February 23, 2010 at 8:14 am
Ahistoricality
If you’re judging a president by how well he accomplished his own goals, then sure, Polk ranks high.
So does Millard Filmore. I think we’re going down the wrong road there.
February 23, 2010 at 8:17 am
dave
Yeah, kb, you know who else thought he had justified true beliefs? Hitler, that’s who.
February 23, 2010 at 8:21 am
kid bitzer
yeah, and you know where else you find swastikas?
in the adaptors for old 45 records. lthree-legged swastikas, it’s true (triskelia?) but little plastic swastikas all the same. just saw one on youtube after the other day’s discussion–spinning round and round, endlessly running (for 2:45 anyway).
clearly a conspiracy. the spirit of ’45?
February 23, 2010 at 10:00 am
dave
That’s because of the secret factories on the Isle of Man, still run by the shadowy descendants of the Nazis locked up there in WW2…

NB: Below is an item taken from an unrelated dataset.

Source: Rummagene, which extracts columns of genes from supplementary tables. Genes are given as human symbols even where the study used another organism, and not in the table's order.

Genes (1064): MYO6, EIF3I, SAP18, HMGB3, DPAGT1, PRPF8, ZFAND5, PIK3CA, CDK4, CKS2, COPE, CLDND1, UBC, SKIC8, DHX15, FKBP1A, PFKFB3, ILF3, SIVA1, PCBP2, HNRNPA3, RHOG, ATOX1, RABGGTB, RNF5, HNRNPUL1, PSMB2, NUP35, WDR45B, ANP32B, EIF1AX, GOSR2, MSMO1, PABPC1, U2AF2, SYNCRIP, RPS15, YBX3, DUSP14, SRSF3, MORF4L2, SUPT16H, IMPDH2, VDAC2, CREB5, RPL13, LTA4H, EEF1D, EAPP, UBA3, RNF220, TTYH3, UBE2E3, CYP51A1, RAP1GDS1, RPL18A, MTX1, STAM2, PSME3, ADAR, ISYNA1, MAPRE1, RIOK3, RECQL, LMNB1, HNRNPH1, CDC45, PLCXD1, SEC14L1, PPP4C, UBE2S, PBRM1, CTNND1, DCUN1D5, PITPNB, TOM1L2, SLC38A2, HM13, STIP1, GLYR1, RPS18, POLD1, CALCOCO2, RIOK1, UFC1, TCEAL4, NUMA1, RNF40, H2BC5, PSMB5, MTA1, PARP1, ASNS, NISCH, CMAS, TOM1L1, HNRNPL, LSM7, DCAF6, BRAP, RPS6, VPS26A, ANXA6, RPS15A, CHORDC1, TMED7, YAP1, CCDC14, TXNDC17, KHSRP, GTF3C4, YBX1, USP5, DHX9, NIN, TRIM32, CHMP2B, MSN, EXOSC8, EEF1G, RPS4X, BTF3, MAD2L1, RNF138, IGF2BP3, ATP2C1, CCT8, AHCY, FAF1, SLC7A5, LRRC41, EMC6, PPP2R1A, AMOT, PCNP, PRKDC, TMEM106B, MCM4, DNAJC8, PSMD1, PTGES3, ZMPSTE24, MCM3, CSTF2, RAD18, HERC1, XRCC5, C1orf115, ZPR1, NUP98, RNF185, NUDT5, BCLAF1, PSMD9, APEX1, PABPC4, TSR2, H1-3, TXLNG, FANCD2, RPL27, SLC2A1, PI4K2A, DNAJC7, SLC29A1, TARDBP, YOD1, SRP72, RPS3A, TIPIN, NOP56, POLR2E, ARL3, DACH1, NOL7, CSTB, POLH, PCGF6, TARBP1, TM9SF3, ANKRD13A, HNRNPU, SP3, AURKB, RAC1, OSGEP, VAPB, ZNF768, CENPF, RPL28, CNP, PKM, PNP, MYSM1, RPS7, HSPA4, PMM1, SH3BGRL3, GTF3C3, PSMD3, STAMBP, ATR, MAP1B, RPS14, MAT2A, SF3B2, EDF1, RPS25, HLTF, UCHL1, HNRNPR, TKT, BEX4, RPL12, MAP4, MDN1, HDAC1, PSMG3, HIF1AN, TSN, GPS1, SMARCA4, ITCH, ZMYM3, CLTC, NVL, SCD, RPL3, NUP155, PLRG1, ERGIC2, PCM1, MTHFD1, AKR1B1, GNG7, TLE3, EEF2, VTI1B, HNRNPF, CCT4, EIF1AD, SNX5, CCT2, H1-4, KHDRBS1, CUL3, H1-10, GLRX3, SNU13, DDX3X, RNF2, RPL34, RPL24, VAMP7, PHF6, ARL8B, CAPN15, USP36, RANBP1, VDAC1, GAPDH, VCP, CHCHD2, PFDN5, CUL1, LSS, USP24, LARP1, QKI, CCT5, DCAF4, USP15, CDK5RAP3, PIK3R2, ANKFY1, SALL2, TPI1, GGA1, PPP1CC, MAT2B, PGK1, TAGLN2, TMEM59, JAK1, MACO1, PSMB4, JOSD1, TSNAX, OTULIN, HMGN2, ATIC, MINDY1, HNRNPA2B1, PDCD6IP, SF1, NAP1L4, MCM2, YWHAB, ANXA2, MIB1, URB1, SNRPG, EIF3A, TOLLIP, BKGD, MARCKSL1, AMD1, SPCS1, GOLGA7, VRK1, CFL1, SRI, TMUB1, RPS12, LMAN1, PSMA6, PTBP1, DYNC1H1, PSIP1, KCTD5, BCCIP, ITM2C, LAPTM4A, H2BC11, POP7, CSTF2T, GPM6B, PRMT1, RPL15, CFAP20, ETF1, WARS1, WDR48, DRG1, SS18L2, TRIM28, RAD23B, CDC50A, METTL1, PPM1G, BIRC6, AZIN1, PPM1B, MBLAC2, RPL7A, GLOD4, AP2S1, SAMHD1, PRMT2IP, NAA10, HMGN1, RPS23, EIF3M, BAZ1B, NUP153, NUCLEOLIN, EPB41L5, RBBP7, FH, BET1L, RAD1, TIPRL, TP53BP2, DCAF8, ZUP1, ZFAND2B, SLC1A5, LIN7C, HDAC2, NOAZFP, TMPO, XRCC6, HNRNPA1, FBXO21, USP19, AAAS, TPR, EXOSC5, NAA50, LMNB2, CFDP1, SLC16A1, SOD1, TRAFD1, EIF4G1, DNAJA2, SRSF1, TCEA1, CARM1, G3BP1, VIM, SUV39H2, UBA1, DIMT1, RADX, SRSF9, BUB3, RCC2, RIOX2, ALDOA, MAGED1, RPL9, PSMD10, TCEAL8, ZNRD2, H2AX, ELAVL1, GIGYF2, PFN1, MRE11, SNW1, TIMM8B, PHGDH, RPL29, TRIM11, UCK2, PSMC1, GRWD1, DCPS, CPSF6, TBCB, SGTB, ZNF462, GLUL, RPS5, DIS3, CNN3, PPP2CA, ANP32A, NOMO1, PSMA1, DESI1, FKBP4, CCDC50, NRAS, SCYL3, NUDT21, SRSF6, RPA1, RPL30, KPNA6, PSMD8, ESD, AK2, WDR6, TMA7, PRAF2, PCNA, BRCC3, BAX, SLC25A5, TRPC4AP, PPP1CB, GPI, TMEM115, CCT3, USP22, MFSD1, LYPLA1, EIF2S2, PPP1CA, SRP54, BAG1, PSMA5, DDX39B, SNRPD3, RPL10, HNRNPH3, IRF2BP2, NIFK, XPOT, MYH10, DPY30, TCERG1, H1-2, CDC42, ETNK1, SUGT1, NOLC1, PRKAR1A, MCM7, COPS3, YWHAQ, SAAL1, UBE2K, UBA2, RPL14, PIP5K1A, ACBD3, HMGB2, PRMT5, TXNIP, PCNX3, RAN, CPNE3, CYB5R3, MARCKS, RPS29, USP25, GINM1, ACTL6A, LRRC59, PPIA, UBE2T, HTATSF1, RPS13, NFYC, PSMC3, GIPC1, GTF2I, NSDHL, UQCRH, APLP2, UBE2R2, CCNA2, CUEDC2, RAB1A, RAB11FIP5, GATAD2B, RPL18, RTCB, DCTN4, NACA, PSAT1, RHOA, SRP14, ARPC3, BAG2, EIF2B2, ZFYVE28, AASDHPPT, NOL11, ELP2, MDH1, HMGA1, COMMD4, RPSA, USP33, LARS1, HSD17B11, USP7, HGS, RPS3, DR1, PLS3, KMT5A, RNF167, CMPK1, IGF2BP1, PDE12, UBFD1, FUS, PPID, HSPA8, SF3B3, KRAS, XPO1, TOMM70, UHRF1, DCAF7, PPIL4, WRNIP1, SEC22B, IPO5, PCBP1, DDI2, YWHAG, TMX1, SMC1A, NPC1, SRSF5, CLIC4, ITM2B, USP13, XIAP, ARL6IP1, RTRAF, DEK, GMNN, TFG, KCTD10, CDC37, RHOB, CHIC2, UBXN4, S100A10, PRPF40A, RABGEF1, TMEM165, SPRTN, AMOTL1, CUL5, COPS7B, TCP1, EIF3K, BPNT1, ACTR10, PCLAF, HNRNPC, SRSF7, ASCC3, DSP, RBX1, PAICS, RBBP4, MORF4L1, SAE1, PRDX1, EIF3E, MOV10, TXN, ATXN7L3B, RFC5, PSMD13, ABCE1, HELLS, RAVER1, ARIH1, MACROH2A1, RPL23, RPN1, IDE, PA2G4, ALYREF, SMC3, VDAC3, RP2, BTF3L4, NGLY1, RPL5, MTPN, HEATR1, YWHAZ, EIF4A1, RPL13A, XPC, GNA11, PSMC2, RACK1, PPP4R2, EHMT1, GNG5, TRIP12, GJA1, OTUD7B, RNF114, RPS28, STAM, EEF1B2, AKAP12, PSMA4, CKB, KLHL11, GMPS, RPL19, PABPN1, FN3KRP, DNAJB6, ILF2, UBR7, OGT, RFC3, SCAMP1, ATF7IP, LAMTOR1, APP, PGD, MTA2, HSPH1, SF3B6, STEEP1, AP2M1, DCTN3, BANF1, DDX17, DARS1, SRPK1, CEP131, H2BC13, NAA15, HSPD1, IRS4, TXNL1, ENSA, DNAJA1, PSMD7, YEATS4, NAE1, ABCC1, COPA, SND1, RAB35, PHIP, EIF3B, CHEK1, UPF1, TBCA, RPLP2, DAG1, TOP1, LDHB, TRMT112, FAIM, UBXN7, DCTN2, TOM1, USP34, CHTOP, API5, PTMA, SLC7A1, POLR2F, SLC18B1, NDFIP2, WIZ, PRDX5, CSDE1, SQLE, RPL23A, SSB, YIPF3, FANCI, DNAJC9, NAP1L1, HSP90AB1, KIF23, RBMX, BZW1, SRP9, CPSF3, MINDY3, SFPQ, ELAVL2, TMEM230, EIF3G, HINT1, CBX1, EIF3H, ARHGDIA, BUB1B, PSMD2, ZFYVE16, PFDN2, USP14, SURF2, STMN1, TRAPPC5, PSMA3, GSTP1, STX12, AARS1, PSMA2, TARS1, CCT6A, ACLY, SF3A1, VAPA, EZR, PSMC5, RPS2, RPS27A, SCAMP3, IGF2BP2, ZC3H14, ATXN3, CCT7, STEAP3, VBP1, PEBP1, EPN1, RPP30, SBDS, RHEB, SLC19A1, EPS15L1, VAT1, EXOC4, C5orf15, PSMC6, GNAS, TP53, LBR, PSMG2, ATP1A1, ZRANB2, ATXN10, GPRASP3, POLR2A, RPS9, NUP50, NAPA, SMARCC1, NPM1, POLE2, RPL10A, TERF2IP, CBX3, RPL31, ABCF2, UCHL5, AMBRA1, NCAPG, MACROH2A2, EPB41L2, SUB1, CHMP2A, ABHD2, SACK1A, WWP1, DDX5, RPS24, KTN1, SERBP1, GLO1, HMGN5, DDB1, OTUD5, PGM3, PLAAT3, FAF2, GART, CDIP1, RPL35, UBR4, PTOV1, ATXN2L, CPNE1, SNRPA1, HNRNPAB, MYH9, SCAMP2, KPNA2, PIN1, RACGAP1, ACTR2, TTLL12, TALDO1, HECTD1, RAP1B, STX7, WDHD1, RPL37, CIAO1, SET, INTS7, PAGR1, TSPYL1, RPS16, RRP15, GDPD1, SLC5A6, MSH6, RAD23A, DDX46, RPN2, RPS20, CBX5, NONO, COPG1, UBE2N, NTPCR, RPL38, SDE2, CDC27, YWHAE, UBE2E1, SRPRB, VCL, LAGE3, RRM1, TRIM44, RPS8, UBE2L3, HPRT1, NSFL1C, LRRC20, KCTD3, RHOT1, RUVBL2, SPART, RER1, EML3, TCAF1, CACYBP, MATR3, HNRNPA0, THOC3, SEC61G, UBE2O, MINDY2, DBNL, TRA2A, ZC3H15, NEURL4, LLGL2, NEK9, UBAC1, COPZ1, MGRN1, UAP1, RPL8, SNRNP70, KPNB1, RANGAP1, ENO1, ERH, ANP32E, SSR3, RYBP, MCL1, RTL8A, PSMD4, LMNA, HUWE1, UBL5, CDC73, YARS1, RPL7, RPL6, DIAPH1, HNRNPD, SLC25A6, DTL, HNRNPDL, SKP1, GNG12, LRRC40, GABPA, CKS1B, CHMP4B, CDK2, PSMG1, CLIC1, CSNK2B, SNRPE, H2BC18, SH3BGRL2, HAT1, MAP2K6, BUD31, UBE2M, SUMO2, SMU1, RCCD1, ARCN1, SPECC1L, SUMO1, EIF2S3, PIBF1, TYMS, PDHA1, ACSL4, GRB2, SGTA, HMGN3, HDGFL2, CDC34, HNRNPM, PFDN6, PDCD5, MIF, PPP2R2A, HNRNPK, UBA6, PEX19, BCAP31, RO60, RPLP1, PGRMC1, PPIH, FBL, SUMO3, LYPLA2, TIAL1, OTUB1, USP9X, RPS17, PSMB3, RDH11, CFAP36, CDKAL1, TXNL4A, NF2, MPZL1, IST1, CAPRIN1, CBX6, CUTC, CCDC138, APEX2, IFNGR1, HDGF, SH3GLB1, NASP, COPS2, TDP2, LDHA, BTN2A1, SPOP, MCMBP, RPL11, ARIH2, MORC3, EPS15, UBR5, PENK, WDR44, UBE2G2, FAU, AUP1, GGA3, RBM39, COMT, SQSTM1, USP48, PGRMC2, DCUN1D1, BCL7A, UBXN1, UBE2D3, GEMIN6, PCMT1, UIMC1, RPL4, UNC45A, SIRT1, ARL6IP5, FIS1, EIF3D, PNMA1, CKAP2, NDUFA8, MCM6, CSE1L, GNL3, TOMM20, SCAF4, SLC3A2, NUB1, ADRM1, PCGF1, SARAF, NUCKS1, CDC42EP1, UBE2V2, DSTN, MTR, INTS13, MYC, CDC123, ZWINT, FASN, DNMT1, H4C1, GABARAPL2, PRDX6, SYAP1, SNRNP200, TPT1, POLE3, NUDC, MAGED2, FKBP3, HBS1L
Column: LSA-2021-01359_TableS1.xlsx-4_SH-SY5Y_WT_vs_KO_Statistics-Gene_names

February 23, 2010 at 10:14 am
booferama
Lincoln was a cylon.
February 23, 2010 at 10:20 am
kid bitzer
youtube also features descendants from the isle of lucy.
February 23, 2010 at 11:58 am
George
What disturbed me even more about the new/old animatronic Lincoln was:
(1) No Gettysburg address (!!!!)
(2) Talks about the Civil War without directly mentioning slavery or even black people–even the images are mostly of white “brothers” in gray and black.
(3) As you leave the theater, you enter a hall of “heroes,” where on one wall you see JFK and on the opposite wall, Miley Cyrus.
February 23, 2010 at 12:03 pm
ari
Yeah, who the hell thinks Kennedy was a hero?
February 23, 2010 at 4:14 pm
grackle
Kennedy belongs in the same ten as Jackson and TR
February 23, 2010 at 5:15 pm
kevin
What ten is that? Action Figure Presidents?
February 23, 2010 at 6:53 pm
kid bitzer
i thought it was the jackson five.
February 23, 2010 at 7:21 pm
kevin
Tito was an underrated president.
February 23, 2010 at 8:42 pm
Sir Charles
Okay, Jackson (Andrew that is) may not have been the most appealing president if you’re opposed to genocide, a lawless executive, and a financial primitive running the country.
But you’ve got to admit he was the baddest ass president ever. The Brits slapping him around and taking him as a P.O.W. when he was a kid, the massacre of the Brits during the Battle of New Orleans, the many duels — including one kill, the bigamy, the bullets carried around inside him for the rest of his life, and the thrashing of a would be assassin with a cane. The guy had style.
February 24, 2010 at 12:38 am
andrew
Lincoln was a cylon.
Lincoln was born in Ceylon. I bet he didn’t even have a birth certificate.
February 24, 2010 at 2:51 am
James T
But you’ve got to admit he was the baddest ass president ever.
He’s pretty mean with a bayonet in Samurai Shodown VI.
February 24, 2010 at 6:08 am
Ben Alpers
(1) No Gettysburg address (!!!!)
AFAIK, Ike was the only President who had a Gettysburg address.